Última atualização 10/01/2026

Esta página fornece informações gerais e de referência compiladas a partir de fontes médicas oficiais. Não substitui aconselhamento médico profissional, diagnóstico ou tratamento. Para decisões sobre a sua saúde, consulte um profissional de saúde qualificado.

Visão geral de Tamsul

Factos Rápidos

Propriedade Descrição
Substância Ativa Cloridrato de Tansulosina
Forma Farmacêutica Cápsulas de libertação modificada
Classe Farmacológica Antagonista dos recetores adrenérgicos Alfa-1
Origem Composto sintético
Tipo Medicamento sujeito a receita médica

Que tipo de medicamento é o Tamsul?

O Tamsul é um medicamento sujeito a receita médica que contém a substância ativa Cloridrato de Tansulosina, um composto sintético formalmente classificado como um Antagonista dos recetores adrenérgicos Alfa-1. A tansulosina atua bloqueando e visando seletivamente recetores específicos responsáveis pela sinalização da contração muscular, localizados principalmente no trato urinário inferior.

A classificação como um bloqueador alfa-1 seletivo é fundamental para a sua identidade farmacológica. Este composto é formulado para exibir uma elevada afinidade para os subtipos de adrenoceptores alpha1A e alpha1D, que se encontram predominantemente concentrados nos músculos da próstata e do colo da bexiga. Este produto de componente único foi concebido para um efeito terapêutico direcionado, uma característica fundamentada por estudos farmacológicos do seu perfil de recetores.
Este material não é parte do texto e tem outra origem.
Tyrosine, Tryptophan, and Phenylalanine Metabolism in an organism that the file does not name
Subsystem of Published model iYO844, a genome-scale metabolic model of an organism that the file does not name. It holds 12 reactions and 15 genes.
The model file names no subsystems; reactions are grouped by the subsystem or pathway that their identifiers have in BiGG, VMH, KEGG or MetaCyc.

1. anthranilate phosphoribosyltransferase (ANPRT), EC 2.4.2.18
   anth + prpp -> ppi + pran  (cytoplasm)
   Genes: BG10288

2. 3-dehydroquinate synthase (DHQS), EC 4.2.3.4
   2dda7p -> 3dhq + pi  (cytoplasm)
   Genes: BG10285

3. indole-3-glycerol-phosphate synthase (IGPS), EC 4.1.1.48
   2cpr5p + h -> 3ig3p + co2 + h2o  (cytoplasm)
   Genes: BG11038

4. tryptophan synthase (indoleglycerol phosphate) (TRPS1), EC 4.2.1.20
   3ig3p + ser-L -> g3p + h2o + trp-L  (cytoplasm)
   Genes: BG10291 and BG10290

5. shikimate kinase (SHKK), EC 2.7.1.71
   atp + skm -> adp + h + skm5p  (cytoplasm)
   Genes: BG10457

6. 3-phosphoshikimate 1-carboxyvinyltransferase (PSCVT), EC 2.5.1.19
   pep + skm5p <-> 3psme + pi  (cytoplasm)
   Genes: BG10294

7. chorismate synthase (CHORS), EC 4.2.3.5
   3psme -> chor + pi  (cytoplasm)
   Genes: BG10284

8. chorismate mutase (CHORM), EC 5.4.99.5
   chor -> pphn  (cytoplasm)
   Genes: BG10913 or BG10286 or BG10375

9. prephenate dehydrogenase (PPND), EC 1.3.1.12
   nad + pphn -> 34hpp + co2 + nadh  (cytoplasm)
   Genes: BG10293

10. tyrosine transaminase (TYRTA), EC 2.6.1.1, 2.6.1.5, 2.6.1.57
   akg + tyr-L <-> 34hpp + glu-L  (cytoplasm)
   Genes: BG10292 or BG12602

11. phenylalanine transaminase (PHETA1), EC 2.6.1.1, 2.6.1.5, 2.6.1.57
   akg + phe-L <-> glu-L + phpyr  (cytoplasm)
   Genes: BG10292 or BG12602

12. prephenate dehydratase (PPNDH), EC 4.2.1.51, 4.2.1.91
   h + pphn -> co2 + h2o + phpyr  (cytoplasm)
   Genes: BG10914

Composição e Forma Farmacêutica da Tansulosina

A tansulosina é uma preparação oral apresentada na forma farmacêutica exata de cápsulas de libertação modificada. Esta substância sintética é o sal de cloridrato da tansulosina, sendo que a cápsula contém o princípio ativo juntamente com excipientes farmacêuticos que servem de base ou veículo.
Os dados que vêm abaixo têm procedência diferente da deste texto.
Lactobacillus reuteri strain 105p (Tjmoutinho/Lactobacillus): Pentose phosphate pathway
Organism: Limosilactobacillus reuteri
14 reactions and 18 genes.
The model file names no subsystems; reactions are grouped by the subsystem or pathway that their identifiers have in BiGG, VMH, KEGG or MetaCyc.

1. ATP:D-ribose 5-phosphotransferase, EC 2.7.1.15
   ATP + D-Ribose ⇌ ADP + H+ + ribose-5-phosphate  (cytosol)
   Genes: 1598_._335_._peg_._446 or 1598_._335_._peg_._86

2. ATP:D-ribose-5-phosphate diphosphotransferase, EC 2.7.6.1
   ATP + ribose-5-phosphate ⇌ AMP + H+ + PRPP  (cytosol)
   Genes: 1598_._335_._peg_._2005 or 1598_._335_._peg_._624

3. D-Ribose 1,5-phosphomutase, EC 5.4.2.2, 5.4.2.7
   Ribose 1-phosphate ⇌ ribose-5-phosphate  (cytosol)
   Genes: (1598_._335_._peg_._1269 or 1598_._335_._peg_._1573 or 1598_._335_._peg_._68) or 1598_._335_._peg_._764

4. ATP:2-dehydro-3-deoxy-D-gluconate 6-phosphotransferase, EC 2.7.1.178, 2.7.1.45
   ATP + 2-keto-3-deoxygluconate ⇌ ADP + H+ + 2-Keto-3-deoxy-6-phosphogluconate  (cytosol)
   Genes: 1598_._335_._peg_._1902 or 1598_._335_._peg_._2055

5. 2-Deoxy-D-ribose 1-phosphate 1,5-phosphomutase, EC 5.4.2.7
   deoxyribose-1-phosphate ⇌ deoxyribose-5-phosphate  (cytosol)
   Genes: 1598_._335_._peg_._1269 or 1598_._335_._peg_._1573 or 1598_._335_._peg_._68

6. 2-deoxy-D-ribose-5-phosphate acetaldehyde-lyase (D-glyceraldehyde-3-phosphate-forming), EC 4.1.2.4
   deoxyribose-5-phosphate ⇌ Acetaldehyde + Glyceraldehyde3-phosphate  (cytosol)
   Genes: 1598_._335_._peg_._1574

7. Sedoheptulose-7-phosphate:D-glyceraldehyde-3-phosphate glycolaldehyde transferase, EC 2.2.1.1
   Glyceraldehyde3-phosphate + Sedoheptulose7-phosphate → ribose-5-phosphate + D-Xylulose5-phosphate  (cytosol)

8. D-Ribulose-5-phosphate 3-epimerase, EC 5.1.3.1
   D-Ribulose5-phosphate ⇌ D-Xylulose5-phosphate  (cytosol)
   Genes: 1598_._335_._peg_._1861

9. D-Xylulose 5-phosphate D-glyceraldehyde-3-phosphate-lyase (adding phosphate; acetyl-phosphate-forming), EC 4.1.2.22, 4.1.2.9
   Phosphate + D-Xylulose5-phosphate → H2O + Glyceraldehyde3-phosphate + Acetylphosphate  (cytosol)
   Genes: 1598_._335_._peg_._746

10. Deoxyribokinase, EC 2.7.1.15
   ADP + H+ + deoxyribose-5-phosphate ⇌ ATP + Thyminose  (cytosol)
   Genes: 1598_._335_._peg_._446 or 1598_._335_._peg_._86

11. ATP:D-Gluconate 6-phosphotransferase, EC 2.7.1.12
   ATP + GLCN ⇌ ADP + H+ + 6-Phospho-D-gluconate  (cytosol)
   Genes: (1598_._335_._peg_._396 or 1598_._335_._peg_._399) or (1598_._335_._peg_._396 or 1598_._335_._peg_._399)

12. 6-Phospho-D-gluconate:NADP+ 2-oxidoreductase (decarboxylating), EC 1.1.1.351, 1.1.1.44
   NADP + 6-Phospho-D-gluconate → NADPH + CO2 + D-Ribulose5-phosphate  (cytosol)
   Genes: 1598_._335_._peg_._930

13. beta-D-Glucose-6-phosphate:NADP+ 1-oxoreductase, EC 1.1.1.49
   NADP + beta-D-Glucose 6-phosphate ⇌ NADPH + H+ + 6-phospho-D-glucono-1-5-lactone  (cytosol)
   Genes: 1598_._335_._peg_._929

14. 6-Phospho-D-glucono-1,5-lactone lactonohydrolase, EC 3.1.1.31
   H2O + 6-phospho-D-glucono-1-5-lactone → H+ + 6-Phospho-D-gluconate  (cytosol)
   Genes: 1598_._335_._peg_._592

Genes: 1598_._335_._peg_._446, 1598_._335_._peg_._86, 1598_._335_._peg_._1902, 1598_._335_._peg_._2055, 1598_._335_._peg_._1861, 1598_._335_._peg_._592, 1598_._335_._peg_._1269, 1598_._335_._peg_._1573, 1598_._335_._peg_._68, 1598_._335_._peg_._1574, 1598_._335_._peg_._2005, 1598_._335_._peg_._624, 1598_._335_._peg_._930, 1598_._335_._peg_._746, 1598_._335_._peg_._396, 1598_._335_._peg_._399, 1598_._335_._peg_._929, 1598_._335_._peg_._764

A conceção como cápsula de libertação modificada é uma característica essencial deste medicamento, garantindo que o composto ativo seja libertado no organismo de forma gradual e consistente ao longo do tempo. Esta entrega sustentada é desenhada para manter a sua ação funcional de forma estável após a administração, uma propriedade frequentemente priorizada em farmacoterapias crónicas.

Objetivo Geral e Ação Funcional

O objetivo geral deste medicamento é promover o relaxamento direcionado do músculo liso nas estruturas musculares afetadas para aliviar a pressão localizada. Esta ação funcional permite uma melhoria na dinâmica do fluxo do trato urinário inferior.
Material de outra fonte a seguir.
One subsystem of P1_B8 (Mvgnu/glyclact), a genome-scale metabolic model of an organism or community that the file does not name: 9 reactions and 3 genes.
The model file names no subsystems; reactions are grouped by the subsystem or pathway that their identifiers have in BiGG, VMH, KEGG or MetaCyc.

- 4-Hydroxyphenylacetate + Flavin adenine dinucleotide reduced + O2 -> 3-4-Dihydroxyphenylacetate + Flavin adenine dinucleotide oxidized + H2O in the cytosol. 4 hydroxyphenylacetate 3 monooxygenase FADH2 (EC 1.14.14.9), encoded by MOOJMJEB_03184.
- 3-4-Dihydroxyphenylacetate + O2 -> 2-Hydroxy-5-carboxymethylmuconate-Semialdehyde + H+ in the cytosol. 3 4 dihydroxyphenylacetate 2 3 dioxygenase (EC 1.13.11.15), no gene assigned.
- 2-Hydroxy-5-carboxymethylmuconate-Semialdehyde + H2O + Nicotinamide adenine dinucleotide -> 5-Carboxymethyl-2-hydroxymuconate + 2 H+ + Nicotinamide adenine dinucleotide - reduced in the cytosol. 4 carboxy 2 hydroxymuconate 6 semialdehyde dehydrogenase (EC 1.1.1.312, 1.2.1.60), encoded by MOOJMJEB_03190.
- 5-Carboxymethyl-2-hydroxymuconate -> 5-Carboxy-2-oxohept-3-enedioate in the cytosol. 5 carboxymethyl 2 hydroxymuconate delta isomerase (EC 5.3.3.10), no gene assigned.
- 5-Carboxy-2-oxohept-3-enedioate + H+ -> 2-Hydroxyhepta-2-4-dienedioate + CO2 in the cytosol. 5 carboxy 2 oxohept 3 enedioate decarboxylation, encoded by MOOJMJEB_03909.
- 4 Hydroxyphenylacetic acid C8H8O3 + Flavin adenine dinucleotide reduced + O2 -> 3-4-Dihydroxyphenylacetate + Flavin adenine dinucleotide oxidized + H2O in the cytosol. 4 hydroxyphenylacetate 3 monooxygenase FADH2 (EC 1.14.14.9), encoded by MOOJMJEB_03184.
- 3-4-Dihydroxyphenylacetate + O2 -> 2-Hydroxy-5-carboxymethylmuconate-Semialdehyde + H+ in the cytosol. 3 4 dihydroxyphenylacetate 2 3 dioxygenase (EC 1.13.11.15), no gene assigned.
- 4 Hydroxyphenylacetic acid C8H8O3 + H+ + Nicotinamide adenine dinucleotide - reduced + O2 -> 3-4-Dihydroxyphenylacetate + H2O + Nicotinamide adenine dinucleotide in the cytosol. 4 hydroxyphenylacetate 3 monooxygenase nadh (EC 1.14.14.9), encoded by MOOJMJEB_03184.
- 4-Hydroxyphenylacetate + H+ + Nicotinamide adenine dinucleotide - reduced + O2 -> 3-4-Dihydroxyphenylacetate + H2O + Nicotinamide adenine dinucleotide in the cytosol. 4 hydroxyphenylacetate 3 monooxygenase nadh (EC 1.14.14.9), encoded by MOOJMJEB_03184.

Subsystem: 4 hydroxyphenylacetate catabolism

O bloqueio seletivo dos recetores alfa-1 ajuda a atenuar a restrição existente e melhora, de um modo geral, a passagem de fluidos. O seu papel é clinicamente reconhecido no tratamento de questões relacionadas com a tensão muscular nas estruturas relevantes. Através da mediação da sinalização nervosa autonómica, o medicamento aborda a obstrução física relacionada com a tensão na próstata e no colo da bexiga.

Quais efeitos secundários são possíveis com Tamsul?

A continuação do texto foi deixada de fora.